(Beginning of DATA)
Wybutosine-tRNA(Phe) biosynthesis in Puccinia coronata f. sp. avenae

Class: tRNA modification. Proteins placed by automatic annotation (unreviewed entries).

Member: tRNA 4-demethylwyosine synthase (AdoMet-dependent) (EC 4.1.3.44). Genes: PCANC_04400 (A0A2N5VFM3), PCANC_02438 (A0A2N5W4Y8)
  N(1)-methylguanosine(37) in tRNA(Phe) + pyruvate + S-adenosyl-L-methionine = 4-demethylwyosine(37) in tRNA(Phe) + 5'-deoxyadenosine + L-methionine + CO2 + H2O [RHEA:36347]
Member: tRNA(Phe) [7-(3-amino-3-carboxypropyl)wyosine(37)-O]-methyltransferase (EC 2.1.1.290); tRNA(Phe) {7-[3-amino-3-(methoxycarbonyl)propyl]wyosine(37)-N}-methoxycarbonyltransferase (EC 2.3.1.231). Genes: PCANC_12958 (A0A2N5SMS0), PCANC_00011 (A0A2N5W8U5)
  7-[(3S)-3-amino-3-carboxypropyl]wyosine(37) in tRNA(Phe) + S-adenosyl-L-methionine = 7-[(3S)-(3-amino-3-methoxycarbonyl)propyl]wyosine(37) in tRNA(Phe) + S-adenosyl-L-homocysteine [RHEA:36903]
  7-[(3S)-(3-amino-3-methoxycarbonyl)propyl]wyosine(37) in tRNA(Phe) + S-adenosyl-L-methionine + CO2 = wybutosine(37) in tRNA(Phe) + S-adenosyl-L-homocysteine + 2 H(+) [RHEA:37119]
D-alanine biosynthesis in Flavobacterium alkalisoli

Class: Amino-acid biosynthesis. Proteins placed by automatic annotation (unreviewed entries).

Sub-pathway: D-alanine from L-alanine
Step 1 of 1: alanine racemase (EC 5.1.1.1). Genes: FUA48_05185 (A0A5B9FPT8)
  L-alanine = D-alanine [RHEA:20249]
D-alanine biosynthesis in Antrihabitans stalactiti

Class: Amino-acid biosynthesis. Proteins placed by automatic annotation (unreviewed entries).

Sub-pathway: D-alanine from L-alanine
Step 1 of 1: alanine racemase (EC 5.1.1.1). Genes: FGL95_14345 (A0A848KEQ1)
  L-alanine = D-alanine [RHEA:20249]
Organism: Nitrosomonas communis. Proteins placed by automatic annotation (unreviewed entries).

Sub-pathway: D-alanine from L-alanine
Step 1 of 1: alanine racemase (EC 5.1.1.1). Genes: AAW31_11775 (A0A0F7KFX3), SAMN05421863_102820 (A0A1I4QSA5)
  L-alanine = D-alanine [RHEA:20249]

Pathway: D-alanine biosynthesis (amino-acid biosynthesis) in Nitrosomonas communis.
Organism: Streptomyces bathyalis. Proteins placed by automatic annotation (unreviewed entries).

Sub-pathway: D-alanine from L-alanine
Step 1 of 1: alanine racemase (EC 5.1.1.1). Genes: alr (G4Z16_11905, A0A7T1T5V1), alr (G4Z16_20480, A0A7T1WTA1)
  L-alanine = D-alanine [RHEA:20249]

Pathway: D-alanine biosynthesis (amino-acid biosynthesis) in Streptomyces bathyalis.
D-alanine biosynthesis in Paenisporosarcina antarctica

Class: Amino-acid biosynthesis. Proteins placed by automatic annotation (unreviewed entries).

Sub-pathway: D-alanine from L-alanine
Step 1 of 1: alanine racemase (EC 5.1.1.1). Genes: alr (E2636_02185, A0A4P6ZV90)
  L-alanine = D-alanine [RHEA:20249]
Organism: Vanilla planifolia
Source: MapMan bin assignment (PLAZA 5.0)

Genes assigned to this bin (21):
HPP92_006721, HPP92_015393, HPP92_017921, HPP92_000594, HPP92_006200, HPP92_025008, HPP92_008959, HPP92_022154, HPP92_027852, HPP92_027001, HPP92_019889, HPP92_022986, HPP92_008935, HPP92_018149, HPP92_018122, HPP92_006717, HPP92_012788, HPP92_023486, HPP92_014992, HPP92_007169, HPP92_021826

MapMan bin: Protein homeostasis > ubiquitin-proteasome system > ubiquitin-fold protein conjugation > ubiquitin conjugation (ubiquitylation) > ubiquitin-ligase E3 activities > U-Box E3 ligase activities > group-II ligase
Identifier: 19.2.2.1.4.2.1
Parent terms: is a Protein homeostasis > ubiquitin-proteasome system > ubiquitin-fold protein conjugation > ubiquitin conjugation (ubiquitylation) > ubiquitin-ligase E3 activities > U-Box E3 ligase activities
Staphylococcus aureus FORC_040

Carbohydrate-active enzymes of this genome, by CAZy family (locus or protein name [GenBank protein]).
Taxonomy ID: 1280
Lineage: cellular organisms; Bacteria; Bacillati; Bacillota; Bacilli; Caryophanales; Staphylococcaceae; Staphylococcus
Glycoside Hydrolases (GH) in 13 proteins; GlycosylTransferases (GT) in 22 proteins; Polysaccharide Lyases (PL) in 1 proteins; Carbohydrate Esterases (CE) in 3 proteins; Carbohydrate-Binding Modules (CBM) in 6 proteins

GH1
  FORC40_0227 [ASI54431.1]
  FORC40_2011 [ASI56215.1]
GH13
  FORC40_1355 [ASI55559.1]
  FORC40_0427 [ASI54631.1]
GH32
  FORC40_1864 [ASI56068.1]
GH73
  FORC40_2450 [ASI56654.1]
  FORC40_2117 [ASI56321.1]
  FORC40_1607 [ASI55811.1]
  FORC40_0908 [ASI55112.1]
GH170
  FORC40_0159 [ASI54363.1]
GHnc
  FORC40_2376 [ASI56580.1]
  FORC40_1918 [ASI56122.1]
  FORC40_1796 [ASI56000.1]
GT2
  FORC40_2370 [ASI56574.1]
  FORC40_0219 [ASI54423.1]
  FORC40_0590 [ASI54794.1]
  FORC40_2472 [ASI56676.1]
  FORC40_0654 [ASI54858.1]
GT4
  FORC40_0130 (fragment) [ASI54334.1]
  FORC40_0097 [ASI54301.1]
  FORC40_2454 [ASI56658.1]
  FORC40_0892 (fragment) [ASI55096.1]
  FORC40_0127 [ASI54331.1]
  FORC40_0516 [ASI54720.1]
  FORC40_1309 (fragment) [ASI55513.1]
  FORC40_0517 [ASI54721.1]
GT8
  FORC40_2453 [ASI56657.1]
GT26
  FORC40_0586 [ASI54790.1]
GT28
  FORC40_0875 [ASI55079.1]
  FORC40_1271 [ASI55475.1]
GT51
  FORC40_1563 [ASI55767.1]
  FORC40_1708 [ASI55912.1]
  FORC40_1301 [ASI55505.1]
GT119
  FORC40_0966 [ASI55170.1]
  FORC40_1908 [ASI56112.1]
PL8
  FORC40_2024 [ASI56228.1]
CE4
  FORC40_2474 (fragment) [ASI56678.1]
  FORC40_2475 (fragment) [ASI56679.1]
CE9
  FORC40_0651 [ASI54855.1]
CBM50
  FORC40_0078 [ASI54282.1]
  FORC40_1330 [ASI55534.1]
  FORC40_1100 [ASI55304.1]
  FORC40_0704 [ASI54908.1]
CBM50+CBM50
  FORC40_0614 [ASI54818.1]
CBM50+CBM50+CBM50
  FORC40_0417 [ASI54621.1]
38626 (GEMsforTrophicLevels): Glycosphingolipid biosynthesis-globo series
Organism: Phascolarctos cinereus
11 reactions and 15 genes.

1. Globotriaosylceramide 3-Beta-N-Acetylgalactosaminyltransferase, EC 2.4.1.79
   globotriaosylceramide + UDP-N-acetyl-D-galactosamine → globoside + H+ + UDP  (lysosome)
   Genes: B3GALNT1

2. HMR_0801, EC 2.4.1.228
   LacCer pool + UDP-galactose → globotriaosylceramide + H+ + UDP  (cytosol)
   Genes: A4GALT

3. Alpha-Galactosidase, EC 3.2.1.22
   globotriaosylceramide + H2O → galactose + LacCer pool  (cytosol)
   Genes: GLA

4. Globotriaosylceramide 3-Beta-N-Acetylgalactosaminyltransferase, EC 2.4.1.79
   globotriaosylceramide + UDP-N-acetyl-D-galactosamine → globoside + H+ + UDP  (cytosol)
   Genes: B3GALNT1

5. Beta-N-Acetylhexosaminidase, EC 3.2.1.52
   globoside + H2O → globotriaosylceramide + N-acetylgalactosamine  (cytosol)
   Genes: HEXB or HEXA or HEXD

6. HMR 0809, EC 2.4.1.-
   globoside + UDP-galactose → galactosylgloboside + H+ + UDP  (cytosol)
   Genes: ENSPCIG00000008298 or B3GALT5

7. Beta-Galactoside Alpha-2, 3-Sialyltransferase, EC 2.4.99.4
   CMP-N-acetylneuraminate + galactosylgloboside → CMP + monosialylgalactosylgloboside  (cytosol)
   Genes: ST3GAL4 or ST3GAL2 or ST3GAL1

8. Alpha-N-Acetylneuraminate Alpha-2, 8-Sialyltransferase, EC 2.4.99.8
   monosialylgalactosylgloboside + UDP-N-acetyl-D-galactosamine → H+ + UDP + V3(NeuAc)2-Gb5Cer  (cytosol)
   Genes: ST8SIA1

9. HMR_0813, EC 2.4.1.69
   galactosylgloboside + GDP-L-fucose → GDP + globo-H + H+  (cytosol)
   Genes: ENSPCIG00000035426

10. Globoside Alpha-N-Acetylgalactosaminyltransferase, EC 2.4.1.88
   globoside + UDP-N-acetyl-D-galactosamine → H+ + IV3GalNAca-Gb4Cer + UDP  (cytosol)
   Genes: GBGT1

11. Alpha-N-Acetylgalactosaminidase, EC 3.2.1.49
   H2O + IV3GalNAca-Gb4Cer → globoside + N-acetylgalactosamine  (cytosol)
   Genes: NAGA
(End of DATA)
_YOUR INSTRUCTIONS_
What is needed is a verbatim copy of every line in the records above from the one containing "FORC40_0159 [ASI54363.1]" down to the one containing "38626 (GEMsforTrophicLevels): Glycosphingolipid", both included, and nothing more.

_SOLUTION TO THIS EXERCISE_
  FORC40_0159 [ASI54363.1]
GHnc
  FORC40_2376 [ASI56580.1]
  FORC40_1918 [ASI56122.1]
  FORC40_1796 [ASI56000.1]
GT2
  FORC40_2370 [ASI56574.1]
  FORC40_0219 [ASI54423.1]
  FORC40_0590 [ASI54794.1]
  FORC40_2472 [ASI56676.1]
  FORC40_0654 [ASI54858.1]
GT4
  FORC40_0130 (fragment) [ASI54334.1]
  FORC40_0097 [ASI54301.1]
  FORC40_2454 [ASI56658.1]
  FORC40_0892 (fragment) [ASI55096.1]
  FORC40_0127 [ASI54331.1]
  FORC40_0516 [ASI54720.1]
  FORC40_1309 (fragment) [ASI55513.1]
  FORC40_0517 [ASI54721.1]
GT8
  FORC40_2453 [ASI56657.1]
GT26
  FORC40_0586 [ASI54790.1]
GT28
  FORC40_0875 [ASI55079.1]
  FORC40_1271 [ASI55475.1]
GT51
  FORC40_1563 [ASI55767.1]
  FORC40_1708 [ASI55912.1]
  FORC40_1301 [ASI55505.1]
GT119
  FORC40_0966 [ASI55170.1]
  FORC40_1908 [ASI56112.1]
PL8
  FORC40_2024 [ASI56228.1]
CE4
  FORC40_2474 (fragment) [ASI56678.1]
  FORC40_2475 (fragment) [ASI56679.1]
CE9
  FORC40_0651 [ASI54855.1]
CBM50
  FORC40_0078 [ASI54282.1]
  FORC40_1330 [ASI55534.1]
  FORC40_1100 [ASI55304.1]
  FORC40_0704 [ASI54908.1]
CBM50+CBM50
  FORC40_0614 [ASI54818.1]
CBM50+CBM50+CBM50
  FORC40_0417 [ASI54621.1]
38626 (GEMsforTrophicLevels): Glycosphingolipid biosynthesis-globo series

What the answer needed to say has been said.